A empresa divulgará seu resultado em 9 de agosto, e os analistas esperam que a receita siga sendo sólida, e os resultados gerais do trimestre em tendências muito parecidas ao trimestre anterior.

“No Brasil, o ciclo negativo da pecuária e a demanda doméstica mais fraca devem continuar se traduzindo em volumes e margens menores, mesmo que a demanda externa por carne bovina permaneça sólida”, aponta o relatório.

Os resultados obtidos no Paraguai devem mais uma vez ser o principal destaque e ajudar a compensar números mais difíceis na Argentina, impactada por restrições às exportações impostas pelo governo e uma virada de ciclo, enquanto o Uruguai deve continuar em cenário positivo.

Tudo sendo colocado na mesma balança, são esperadas receitas de R$ 5,9 bilhões, e EBITDA de R$ 502 milhões, na margem de 8,5%. "O múltiplo continua a parecer pouco exigente, mas os gatilhos para uma reclassificação ainda parecem limitados com base em uma dinâmica de ganhos mais fraca em um setor historicamente pró-cíclico".

BRF

A expectativa é de que a receita permaneça sólida, e as margens continuem com tendência de queda. A BRF divulgará seu resultado em 12 de agosto.

Os custos mais altos de ração e matéria-prima devem continuar a reduzir as margens consolidadas, mas uma recuperação mais acentuada em Halal e um desempenho ainda forte da receita devem compensar parcialmente isso.

“Esperamos que a empresa entregue um trimestre decente, embora mais ameno, com um sólido desempenho de receita compensado por pressões de margem”, traz o relatório. As projeções são de receitas consolidadas de R$ 11,6 bilhões e EBITDA de R$ 1,19 bilhão, com margem de 10,3%.

No Brasil, os volumes devem crescer 3% que, combinados com preços mais altos, resultam em um bom avanço de vendas, de 27% ao ano. O EBITDA na divisão, porém, deve crescer 4% ao ano para R$ 564 milhões, já que as pressões de custo trazem a margem para baixo em 210 bps ao ano para 9,6%.

 “No futuro, ainda vemos espaço limitado para uma recuperação substancial da margem por conta das pressões de custo persistentes, um cenário macro mais fraco no Brasil e uma oferta-demanda mais equilibrada na China, tudo o que poderia dificultar a trajetória de desalavancagem, conforme as iniciativas de capex se acelerem”, ponderam os especialistas.

M. Dias Branco

A empresa divulgará resultado em 6 de agosto, e os analistas esperam resultados sequencialmente melhores após dois trimestres de margens historicamente baixas, embora seja aguardado um desempenho geral fraco.

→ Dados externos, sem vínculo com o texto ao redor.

# Nucleotide metabolism - Enterococcus durans
KEGG pathway edu01232
Organism: Enterococcus durans (Prokaryotes > Bacteria > Bacilli > Enterococcus)
Only part of this genome's gene assignments is listed here.
Class: Pathway map

## Pyrimidine deoxyribonucleotide biosynthesis, UDP => dTTP (module M00938, complete in this genome)
(1) UDP <=> dUDP. dUDP + Thioredoxin disulfide + H2O <=> Thioredoxin + UDP (R02018, EC 1.17.4.1). Catalysed by ribonucleoside-diphosphate reductase beta chain: LIU_12720.
(2) dUDP <=> dUTP. ATP + dUDP <=> ADP + dUTP (R02331, EC 2.7.4.6). Catalysed by nucleoside-diphosphate kinase: LIU_04620.
(3) dUTP => dUMP. dUTP + H2O <=> dUMP + Diphosphate (R02100, EC 3.6.1.23). Catalysed by dUTP diphosphatase: LIU_02000.
(4) dUMP => dTMP. dUMP + 5,10-Methylenetetrahydrofolate <=> Dihydrofolate + dTMP (R02101, EC 2.1.1.45). Catalysed by thymidylate synthase: LIU_06495.
(5) dTMP => dTDP. ATP + dTMP <=> ADP + dTDP (R02094, EC 2.7.4.9). Catalysed by dTMP kinase: LIU_11580.
(6) dTDP <=> dTTP. ATP + dTDP <=> ADP + dTTP (R02093, EC 2.7.4.6). Catalysed by nucleoside-diphosphate kinase: LIU_04620.

## Pyrimidine ribonucleotide biosynthesis, UMP => UDP/UTP,CDP/CTP (module M00052, complete in this genome)
(1) UMP <=> UDP. ATP + UMP <=> ADP + UDP (R00158, EC 2.7.4.22). Catalysed by uridylate kinase: pyrH (LIU_09800).
(2) UDP <=> UTP. ATP + UDP <=> ADP + UTP (R00156, EC 2.7.4.6). Catalysed by nucleoside-diphosphate kinase: LIU_04620.
(3) UTP => CTP. ATP + UTP + Ammonia <=> ADP + Orthophosphate + CTP (R00571, EC 6.3.4.2). Catalysed by CTP synthase: LIU_11790. Alternatively: ATP + UTP + L-Glutamine + H2O <=> ADP + Orthophosphate + CTP + L-Glutamate (R00573, EC 6.3.4.2). Catalysed by CTP synthase: LIU_11790.
(4) CTP <=> CDP. ATP + CDP <=> ADP + CTP (R00570, EC 2.7.4.6). Catalysed by nucleoside-diphosphate kinase: LIU_04620.

## Adenine ribonucleotide biosynthesis, IMP => ADP,ATP (module M00049, complete in this genome)
(1) IMP => N6-(1,2-Dicarboxyethyl)-AMP. GTP + IMP + L-Aspartate <=> GDP + Orthophosphate + N6-(1,2-Dicarboxyethyl)-AMP (R01135, EC 6.3.4.4). Catalysed by adenylosuccinate synthase: LIU_01235.
(2) N6-(1,2-Dicarboxyethyl)-AMP => AMP. N6-(1,2-Dicarboxyethyl)-AMP <=> Fumarate + AMP (R01083, EC 4.3.2.2). Catalysed by adenylosuccinate lyase: LIU_06980.
(3) AMP <=> ADP. ATP + AMP <=> 2 ADP (R00127, EC 2.7.4.3). Catalysed by adenylate kinase: LIU_00920.
(4) ADP <=> ATP. ATP + NDP <=> ADP + Nucleoside triphosphate (R00331, EC 2.7.4.6). Catalysed by nucleoside-diphosphate kinase: LIU_04620.

## Deoxyribonucleotide biosynthesis, ADP/GDP/CDP/UDP => dATP/dGTP/dCTP/dUTP (module M00053, partly present)
(1) ADP => dADP. dADP + Thioredoxin disulfide + H2O <=> Thioredoxin + ADP (R02017, EC 1.17.4.1). Catalysed by ribonucleoside-diphosphate reductase beta chain: LIU_12720.
(2) dADP <=> dATP. ATP + dADP <=> ADP + dATP (R01137, EC 2.7.4.6). Catalysed by nucleoside-diphosphate kinase: LIU_04620.
(3) New starting compound: GDP => dGDP. dGDP + Thioredoxin disulfide + H2O <=> GDP + Thioredoxin (R02019, EC 1.17.4.1). Catalysed by ribonucleoside-diphosphate reductase beta chain: LIU_12720.
(4) dGDP <=> dGTP. ATP + dGDP <=> ADP + dGTP (R01857, EC 2.7.4.6). Catalysed by nucleoside-diphosphate kinase: LIU_04620.
(5) New starting compound: CDP => dCDP. dCDP + Thioredoxin disulfide + H2O <=> Thioredoxin + CDP (R02024, EC 1.17.4.1). Catalysed by ribonucleoside-diphosphate reductase beta chain: LIU_12720.
(6) dCDP <=> dCTP. ATP + dCDP <=> ADP + dCTP (R02326, EC 2.7.4.6). Catalysed by nucleoside-diphosphate kinase: LIU_04620.
(7) New starting compound: UDP <=> dUDP. Reaction R02018 (LIU_12720), as in step 1 of module M00938.
(8) dUDP <=> dUTP. Reaction R02331 (LIU_04620), as in step 2 of module M00938.

## Guanine ribonucleotide biosynthesis, IMP => GDP,GTP (module M00050, partly present)
(1) IMP => Xanthosine 5'-phosphate. IMP + NAD+ + H2O <=> Xanthosine 5'-phosphate + NADH + H+ (R01130, EC 1.1.1.205). Catalysed by IMP dehydrogenase: LIU_01375.
(2) Xanthosine 5'-phosphate => GMP. ATP + Xanthosine 5'-phosphate + Ammonia <=> AMP + Diphosphate + GMP (R01230, EC 6.3.5.2). Catalysed by GMP synthase (glutamine-hydrolysing): LIU_01165. Alternatively: ATP + Xanthosine 5'-phosphate + L-Glutamine + H2O <=> AMP + Diphosphate + GMP + L-Glutamate (R01231, EC 6.3.5.2). Catalysed by GMP synthase (glutamine-hydrolysing): LIU_01165.
(3) GMP <=> GDP. Reaction R00332. No gene of this genome is placed on this step.
(4) GDP <=> GTP. ATP + GDP <=> ADP + GTP (R00330, EC 2.7.4.6). Catalysed by nucleoside-diphosphate kinase: LIU_04620.

## Further reactions
  Inosine <=> Hypoxanthine. Inosine + Orthophosphate <=> Hypoxanthine + alpha-D-Ribose 1-phosphate (R01863, EC 2.4.2.1). Catalysed by purine-nucleoside phosphorylase: LIU_01105; purine-nucleoside phosphorylase: LIU_01100.
  Guanosine <=> Guanine. Guanosine + Orthophosphate <=> Guanine + alpha-D-Ribose 1-phosphate (R02147, EC 2.4.2.1). Catalysed by purine-nucleoside phosphorylase: LIU_01105; purine-nucleoside phosphorylase: LIU_01100.
  Adenine <=> AMP. AMP + Diphosphate <=> Adenine + 5-Phospho-alpha-D-ribose 1-diphosphate (R00190, EC 2.4.2.7). Catalysed by adenine phosphoribosyltransferase: LIU_07545.
  Hypoxanthine => IMP. IMP + Diphosphate <=> Hypoxanthine + 5-Phospho-alpha-D-ribose 1-diphosphate (R01132, EC 2.4.2.8). Catalysed by hypoxanthine phosphoribosyltransferase: LIU_02335.
  GMP => IMP. IMP + Ammonia + NADP+ <=> GMP + NADPH + H+ (R01134, EC 1.7.1.7). Catalysed by GMP reductase: LIU_07045.
  Deoxyguanosine <=> Guanine. Deoxyguanosine + Orthophosphate <=> Guanine + 2-Deoxy-D-ribose 1-phosphate (R01969, EC 2.4.2.1). Catalysed by purine-nucleoside phosphorylase: LIU_01105; purine-nucleoside phosphorylase: LIU_01100.
  Guanine => GMP. GMP + Diphosphate <=> Guanine + 5-Phospho-alpha-D-ribose 1-diphosphate (R01229, EC 2.4.2.22, 2.4.2.8). Catalysed by hypoxanthine phosphoribosyltransferase: LIU_02335; xanthine phosphoribosyltransferase: LIU_06960.
  Uracil => UMP. UMP + Diphosphate <=> Uracil + 5-Phospho-alpha-D-ribose 1-diphosphate (R00966, EC 2.4.2.9). Catalysed by uracil phosphoribosyltransferase: LIU_04180; pyrimidine operon attenuation protein / uracil phosphoribosyltransferase: LIU_07785.
  Uridine => UMP. ATP + Uridine <=> ADP + UMP (R00964, EC 2.7.1.48). Catalysed by uridine kinase: LIU_00400.
  Uridine => UMP. GTP + Uridine <=> GDP + UMP (R00968, EC 2.7.1.48). Catalysed by uridine kinase: LIU_00400.
  Cytidine => CMP. ATP + Cytidine <=> ADP + CMP (R00513, EC 2.7.1.48). Catalysed by uridine kinase: LIU_00400.
  CMP <=> CDP. ATP + CMP <=> ADP + CDP (R00512, EC 2.7.4.25). Catalysed by CMP/dCMP kinase: LIU_06425.
  Cytidine => CMP. GTP + Cytidine <=> GDP + CMP (R00517, EC 2.7.1.48). Catalysed by uridine kinase: LIU_00400.
  Cytidine => Uridine. Cytidine + H2O <=> Uridine + Ammonia (R01878, EC 3.5.4.5). Catalysed by cytidine deaminase: LIU_01135.
  dCMP => dUMP. dCMP + H2O <=> dUMP + Ammonia (R01663, EC 3.5.4.12). Catalysed by dCMP deaminase: LIU_07175.
  dUMP => dUDP. ATP + dUMP <=> ADP + dUDP (R02098, EC 2.7.4.9). Catalysed by dTMP kinase: LIU_11580.
  dCMP <=> dCDP. ATP + dCMP <=> ADP + dCDP (R01665, EC 2.7.4.25). Catalysed by CMP/dCMP kinase: LIU_06425.
  Deoxycytidine => Deoxyuridine. Deoxycytidine + H2O <=> Deoxyuridine + Ammonia (R02485, EC 3.5.4.5). Catalysed by cytidine deaminase: LIU_01135.
  dTTP => dTMP. dTTP + H2O <=> dTMP + Diphosphate (R11323, EC 3.6.1.-). Catalysed by nucleoside triphosphate pyrophosphatase: LIU_00625.
  Adenosine <=> Adenine. Adenosine + Orthophosphate <=> Adenine + alpha-D-Ribose 1-phosphate (R01561, EC 2.4.2.1). Catalysed by purine-nucleoside phosphorylase: LIU_01105; purine-nucleoside phosphorylase: LIU_01100.
  Xanthine => Xanthosine 5'-phosphate. Xanthosine 5'-phosphate + Diphosphate <=> Xanthine + 5-Phospho-alpha-D-ribose 1-diphosphate (R02142, EC 2.4.2.22, 2.4.2.8). Catalysed by hypoxanthine phosphoribosyltransferase: LIU_02335; xanthine phosphoribosyltransferase: LIU_06960.
  Xanthosine <=> Xanthine. Xanthosine + Orthophosphate <=> Xanthine + alpha-D-Ribose 1-phosphate (R02297, EC 2.4.2.1). Catalysed by purine-nucleoside phosphorylase: LIU_01105; purine-nucleoside phosphorylase: LIU_01100.
  ATP => dATP. ATP + Formate <=> dATP + CO2 + H2O (R11634, EC 1.1.98.6). Catalysed by ribonucleoside-triphosphate reductase (formate): LIU_04975.
  GTP => dGTP. GTP + Formate <=> dGTP + CO2 + H2O (R11633, EC 1.1.98.6). Catalysed by ribonucleoside-triphosphate reductase (formate): LIU_04975.
  UTP => UMP. UTP + H2O <=> UMP + Diphosphate (R00662, EC 3.6.1.-). Catalysed by nucleoside triphosphate pyrophosphatase: LIU_00625.
  UTP => dUTP. UTP + Formate <=> dUTP + CO2 + H2O (R11635, EC 1.1.98.6). Catalysed by ribonucleoside-triphosphate reductase (formate): LIU_04975.
  CTP => CMP. CTP + H2O <=> CMP + Diphosphate (R00515, EC 3.6.1.-). Catalysed by nucleoside triphosphate pyrophosphatase: LIU_00625.
  CTP => dCTP. CTP + Formate <=> dCTP + CO2 + H2O (R11636, EC 1.1.98.6). Catalysed by ribonucleoside-triphosphate reductase (formate): LIU_04975.
  dIDP <=> dITP. ATP + dIDP <=> ADP + dITP (R03530, EC 2.7.4.6). Catalysed by nucleoside-diphosphate kinase: LIU_04620.
  Deoxyinosine <=> Hypoxanthine. Deoxyinosine + Orthophosphate <=> Hypoxanthine + 2-Deoxy-D-ribose 1-phosphate (R02748, EC 2.4.2.1). Catalysed by purine-nucleoside phosphorylase: LIU_01105; purine-nucleoside phosphorylase: LIU_01100.
  IDP <=> ITP. ATP + IDP <=> ADP + ITP (R00722, EC 2.7.4.6). Catalysed by nucleoside-diphosphate kinase: LIU_04620.
  dAMP <=> dADP. ATP + dAMP <=> ADP + dADP (R01547, EC 2.7.4.3). Catalysed by adenylate kinase: LIU_00920.
  Deoxyadenosine <=> Adenine. Deoxyadenosine + Orthophosphate <=> Adenine + 2-Deoxy-D-ribose 1-phosphate (R02557, EC 2.4.2.1). Catalysed by purine-nucleoside phosphorylase: LIU_01105; purine-nucleoside phosphorylase: LIU_01100.

## Modules complete in this genome
  Adenine ribonucleotide biosynthesis, IMP => ADP,ATP (M00049)
  Pyrimidine ribonucleotide biosynthesis, UMP => UDP/UTP,CDP/CTP (M00052)
  Pyrimidine deoxyribonucleotide biosynthesis, UDP => dTTP (M00938)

Os volumes devem seguir tendências semelhantes registradas a partir de março, levando a um declínio consolidado de 20% ao ano (-15% para biscoitos e -27% para massas) sustentado por menor transferência de participação de mercado e demanda doméstica mais fraca.

A receita líquida deve ficar estável em R$ 1,9 bilhão, com o EBITDA recorrente de R$ 140 milhões, margem de 7,4%. e lucro de R$ 77 milhões. As pressões sobre os custos das commodities permanecem altas, mas agora parecem mais acomodadas, o que pode dar espaço para que as margens continuem se recuperando no futuro.

“Ainda assim, acreditamos que a proposta de valor só começa a fazer sentido se reconquistarmos a confiança de que as margens próximas a 10%-13%, conforme embutidas em nossas projeções de longo prazo, se provem mais uma vez viáveis, o que provavelmente dependeria de apresentações de receita mais fortes e consistentes. Continuamos cautelosos”, finalizam os analistas.